Venue du Portugal, Helena se dit toujours étonnée par le poids des non-dits dans la société française. Après les attentats, elle raconte avoir assisté à un grand raout avec la sous-préfète sur la politique dans les quartiers. « Cela parlait de contrats de ville, etc., mais pas un moment le mot "religion" n’est sorti. C’est absurde ! Et cela montre à quel point il y a toujours un malaise. Moi je n’ai pas ce problème, je préfère nommer un chat un chat », lance-t-elle.
Ici, à l’abri du quartier, les discussions sont effectivement franches et animées. « Hier, on a eu une longue discussion sur les caricatures du Prophète. Elles condamnaient toutes l’entêtement de Charlie Hebdo. Je leur ai dit : "Moi franchement si vous pensez que votre prophète, il a une tête de bite, c’est vraiment que vous avez un problème !" Certaines étaient choquées, d’autres ont rigolé. L’une m’a même répondu : "Tu as raison Helena, les vrais religieux pensent comme toi !" », dit, tout sourire, cette athée revendiquée.

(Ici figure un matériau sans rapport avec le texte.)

Further reactions:
* AMP => Adenine. AMP + H2O <=> Adenine + D-Ribose 5-phosphate (R00182, EC 3.2.2.4). Catalysed by AMP nucleosidase: amn (NTH_03440).
* Adenine <=> AMP. AMP + Diphosphate <=> Adenine + 5-Phospho-alpha-D-ribose 1-diphosphate (R00190, EC 2.4.2.7). Catalysed by adenine phosphoribosyltransferase: apt (NTH_00802).
* Adenine => Hypoxanthine. Adenine + H2O <=> Hypoxanthine + Ammonia (R01244, EC 3.5.4.2). Catalysed by adenine deaminase: adeC (NTH_03775).
* Hypoxanthine => IMP. IMP + Diphosphate <=> Hypoxanthine + 5-Phospho-alpha-D-ribose 1-diphosphate (R01132, EC 2.4.2.8). Catalysed by hypoxanthine phosphoribosyltransferase: hpt (NTH_01652).
* dGTP => Deoxyguanosine. dGTP + H2O <=> Deoxyguanosine + Triphosphate (R01856, EC 3.1.5.1). Catalysed by dGTPase: dgt (NTH_03810).
* dGMP => Deoxyguanosine. dGMP + H2O <=> Deoxyguanosine + Orthophosphate (R01968, EC 3.1.3.5, 3.1.3.89). Catalysed by 5'/3'-nucleotidase: surE_1, surE_2; 5'-nucleotidase: NTH_03490; 5'-nucleotidase / UDP-sugar diphosphatase: yfkN_1.
* Deoxyguanosine <=> Guanine. Deoxyguanosine + Orthophosphate <=> Guanine + 2-Deoxy-D-ribose 1-phosphate (R01969, EC 2.4.2.1). Catalysed by purine-nucleoside phosphorylase: punA.
* Guanine => GMP. GMP + Diphosphate <=> Guanine + 5-Phospho-alpha-D-ribose 1-diphosphate (R01229, EC 2.4.2.22, 2.4.2.8). Catalysed by hypoxanthine phosphoribosyltransferase: hpt; xanthine phosphoribosyltransferase: gpt (NTH_03767).
* dGMP <=> dGDP. ATP + dGMP <=> ADP + dGDP (R02090, EC 2.7.4.8). Catalysed by guanylate kinase: gmk.
* Cytosine => Uracil. Cytosine + H2O <=> Uracil + Ammonia (R00974, EC 3.5.4.1). Catalysed by cytosine/creatinine deaminase: codA (NTH_00105).
* Uracil => UMP. UMP + Diphosphate <=> Uracil + 5-Phospho-alpha-D-ribose 1-diphosphate (R00966, EC 2.4.2.9). Catalysed by uracil phosphoribosyltransferase: upp (NTH_02166).
* UMP => Uridine. UMP + H2O <=> Uridine + Orthophosphate (R00963, EC 3.1.3.5). Catalysed by 5'/3'-nucleotidase: surE_1, surE_2; 5'-nucleotidase / UDP-sugar diphosphatase: yfkN_1.
* CMP => Cytidine. CMP + H2O <=> Cytidine + Orthophosphate (R00511, EC 3.1.3.5). Catalysed by 5'/3'-nucleotidase: surE_1, surE_2; 5'-nucleotidase / UDP-sugar diphosphatase: yfkN_1.
* CMP <=> CDP. ATP + CMP <=> ADP + CDP (R00512, EC 2.7.4.25). Catalysed by CMP/dCMP kinase: cmk_1 (NTH_02175).
* Cytidine => Uridine. Cytidine + H2O <=> Uridine + Ammonia (R01878, EC 3.5.4.5). Catalysed by cytidine deaminase: cdd (NTH_02222).
* dUMP => dUDP. ATP + dUMP <=> ADP + dUDP (R02098, EC 2.7.4.9). Catalysed by dTMP kinase: tmk_2.
* dUMP => Deoxyuridine. dUMP + H2O <=> Deoxyuridine + Orthophosphate (R02102, EC 3.1.3.5, 3.1.3.89). Catalysed by 5'/3'-nucleotidase: surE_1, surE_2; 5'-nucleotidase: NTH_03490; 5'-nucleotidase / UDP-sugar diphosphatase: yfkN_1.
* Deoxyuridine => dUMP. ATP + Deoxyuridine <=> ADP + dUMP (R02099, EC 2.7.1.21). Catalysed by thymidine kinase: tdk (NTH_00866).
* dCMP => Deoxycytidine. dCMP + H2O <=> Deoxycytidine + Orthophosphate (R01664, EC 3.1.3.5, 3.1.3.89). Catalysed by 5'/3'-nucleotidase: surE_1, surE_2; 5'-nucleotidase: NTH_03490; 5'-nucleotidase / UDP-sugar diphosphatase: yfkN_1.
* dCMP <=> dCDP. ATP + dCMP <=> ADP + dCDP (R01665, EC 2.7.4.25). Catalysed by CMP/dCMP kinase: cmk_1.
* Deoxycytidine => Deoxyuridine. Deoxycytidine + H2O <=> Deoxyuridine + Ammonia (R02485, EC 3.5.4.5). Catalysed by cytidine deaminase: cdd.
* dCTP => dUTP. dCTP + H2O <=> dUTP + Ammonia (R02325, EC 3.5.4.13). Catalysed by dCTP deaminase: dcd_1 (NTH_02555).
* dTMP => Thymidine. dTMP + H2O <=> Thymidine + Orthophosphate (R01569, EC 3.1.3.5, 3.1.3.89). Catalysed by 5'/3'-nucleotidase: surE_1, surE_2; 5'-nucleotidase: NTH_03490; 5'-nucleotidase / UDP-sugar diphosphatase: yfkN_1.
* Thymidine => dTMP. ATP + Thymidine <=> ADP + dTMP (R01567, EC 2.7.1.21). Catalysed by thymidine kinase: tdk.
* Thymidine <=> Thymine. Thymidine + Orthophosphate <=> Thymine + 2-Deoxy-D-ribose 1-phosphate (R01570, EC 2.4.2.4). Catalysed by thymidine phosphorylase: deoA (NTH_02224).
* dTTP => dTMP. dTTP + H2O <=> dTMP + Diphosphate (R11323, EC 3.6.1.9, 3.6.1.-). Catalysed by nucleoside triphosphate diphosphatase: mazG (NTH_03962); nucleoside triphosphate pyrophosphatase: yceF (NTH_02049), yhdE (NTH_03570).
* Adenosine <=> Adenine. Adenosine + Orthophosphate <=> Adenine + alpha-D-Ribose 1-phosphate (R01561, EC 2.4.2.1). Catalysed by purine-nucleoside phosphorylase: punA; purine-nucleoside/S-methyl-5'-thioadenosine phosphorylase / adenosine deaminase: yfiH.
* Xanthine => Xanthosine 5'-phosphate. Xanthosine 5'-phosphate + Diphosphate <=> Xanthine + 5-Phospho-alpha-D-ribose 1-diphosphate (R02142, EC 2.4.2.22, 2.4.2.8). Catalysed by hypoxanthine phosphoribosyltransferase: hpt; xanthine phosphoribosyltransferase: gpt.
* Xanthosine 5'-phosphate => Xanthosine. Xanthosine 5'-phosphate + H2O <=> Xanthosine + Orthophosphate (R02719, EC 3.1.3.5). Catalysed by 5'/3'-nucleotidase: surE_1, surE_2; 5'-nucleotidase / UDP-sugar diphosphatase: yfkN_1.
* Xanthosine <=> Xanthine. Xanthosine + Orthophosphate <=> Xanthine + alpha-D-Ribose 1-phosphate (R02297, EC 2.4.2.1). Catalysed by purine-nucleoside phosphorylase: punA.
* ATP => AMP. ATP + H2O <=> AMP + Diphosphate (R00087, EC 3.6.1.9). Catalysed by nucleoside triphosphate diphosphatase: mazG.
* GTP => GMP. GTP + H2O <=> GMP + Diphosphate (R00426, EC 3.6.1.9). Catalysed by nucleoside triphosphate diphosphatase: mazG.
* UTP => UMP. UTP + H2O <=> UMP + Diphosphate (R00662, EC 3.6.1.9, 3.6.1.-). Catalysed by nucleoside triphosphate diphosphatase: mazG; nucleoside triphosphate pyrophosphatase: yceF, yhdE.
* CTP => CMP. CTP + H2O <=> CMP + Diphosphate (R00515, EC 3.6.1.9, 3.6.1.-). Catalysed by nucleoside triphosphate diphosphatase: mazG; nucleoside triphosphate pyrophosphatase: yceF, yhdE.
* XTP => Xanthosine 5'-phosphate. XTP + H2O <=> Xanthosine 5'-phosphate + Diphosphate (R02720, EC 3.6.1.66). Catalysed by XTP/dITP diphosphohydrolase: NTH_02392.
* dIDP <=> dITP. ATP + dIDP <=> ADP + dITP (R03530, EC 2.7.4.6). Catalysed by nucleoside-diphosphate kinase: ndk.
* dITP => 2'-Deoxyinosine 5'-phosphate. dITP + H2O <=> 2'-Deoxyinosine 5'-phosphate + Diphosphate (R03531, EC 3.6.1.66). Catalysed by XTP/dITP diphosphohydrolase: NTH_02392.
* 2'-Deoxyinosine 5'-phosphate => Deoxyinosine. 2'-Deoxyinosine 5'-phosphate + H2O <=> Deoxyinosine + Orthophosphate (R12958, EC 3.1.3.5, 3.1.3.89). Catalysed by 5'/3'-nucleotidase: surE_1, surE_2; 5'-nucleotidase: NTH_03490; 5'-nucleotidase / UDP-sugar diphosphatase: yfkN_1.
* Deoxyinosine <=> Hypoxanthine. Deoxyinosine + Orthophosphate <=> Hypoxanthine + 2-Deoxy-D-ribose 1-phosphate (R02748, EC 2.4.2.1). Catalysed by purine-nucleoside phosphorylase: punA.
* IDP <=> ITP. ATP + IDP <=> ADP + ITP (R00722, EC 2.7.4.6). Catalysed by nucleoside-diphosphate kinase: ndk.
* dAMP <=> dADP. ATP + dAMP <=> ADP + dADP (R01547, EC 2.7.4.3). Catalysed by adenylate kinase: adk.
* dAMP => Deoxyadenosine. dAMP + H2O <=> Deoxyadenosine + Orthophosphate (R02088, EC 3.1.3.5, 3.1.3.89). Catalysed by 5'/3'-nucleotidase: surE_1, surE_2; 5'-nucleotidase: NTH_03490; 5'-nucleotidase / UDP-sugar diphosphatase: yfkN_1.
* Deoxyadenosine => Deoxyinosine. Deoxyadenosine + H2O <=> Deoxyinosine + Ammonia (R02556, EC 3.5.4.4). Catalysed by adenosine deaminase: add2.
* Deoxyadenosine <=> Adenine. Deoxyadenosine + Orthophosphate <=> Adenine + 2-Deoxy-D-ribose 1-phosphate (R02557, EC 2.4.2.1). Catalysed by purine-nucleoside phosphorylase: punA.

L’affluence dans les cours de soutien scolaire – l’Alco suit 176 enfants du quartier – témoigne de l’inquiétude de ces familles vis-à-vis de l’école, même si l’ambition scolaire est parfois limitée. « L’autre jour, on s’est un peu bagarré avec une mère. Sa fille de 14 ans réussit très bien au collège mais la mère n’a aucune ambition pour elle, elle dit qu’elle a déjà un cousin qui l’attend au bled pour se marier. Je lui ai dit : "Mais ta fille, elle peut être ministre !" » Najat Vallaud-Belkacem, l’actuelle ministre de l’éducation nationale, aurait bénéficié ici-même de cours de soutien scolaire lorsqu’elle habitait le quartier. Ici, la chose paraît tellement irréelle, que chacun prend ça pour une boutade.
BOITE NOIREAprès un premier accord de principe, l'inspection a refusé de nous laisser interroger les directeurs d'école et les enseignants sur le thème jugé « trop sensible » de la laïcité. Nous avons donc décidé de changer les prénoms ou de faire témoigner anonymement les enseignants.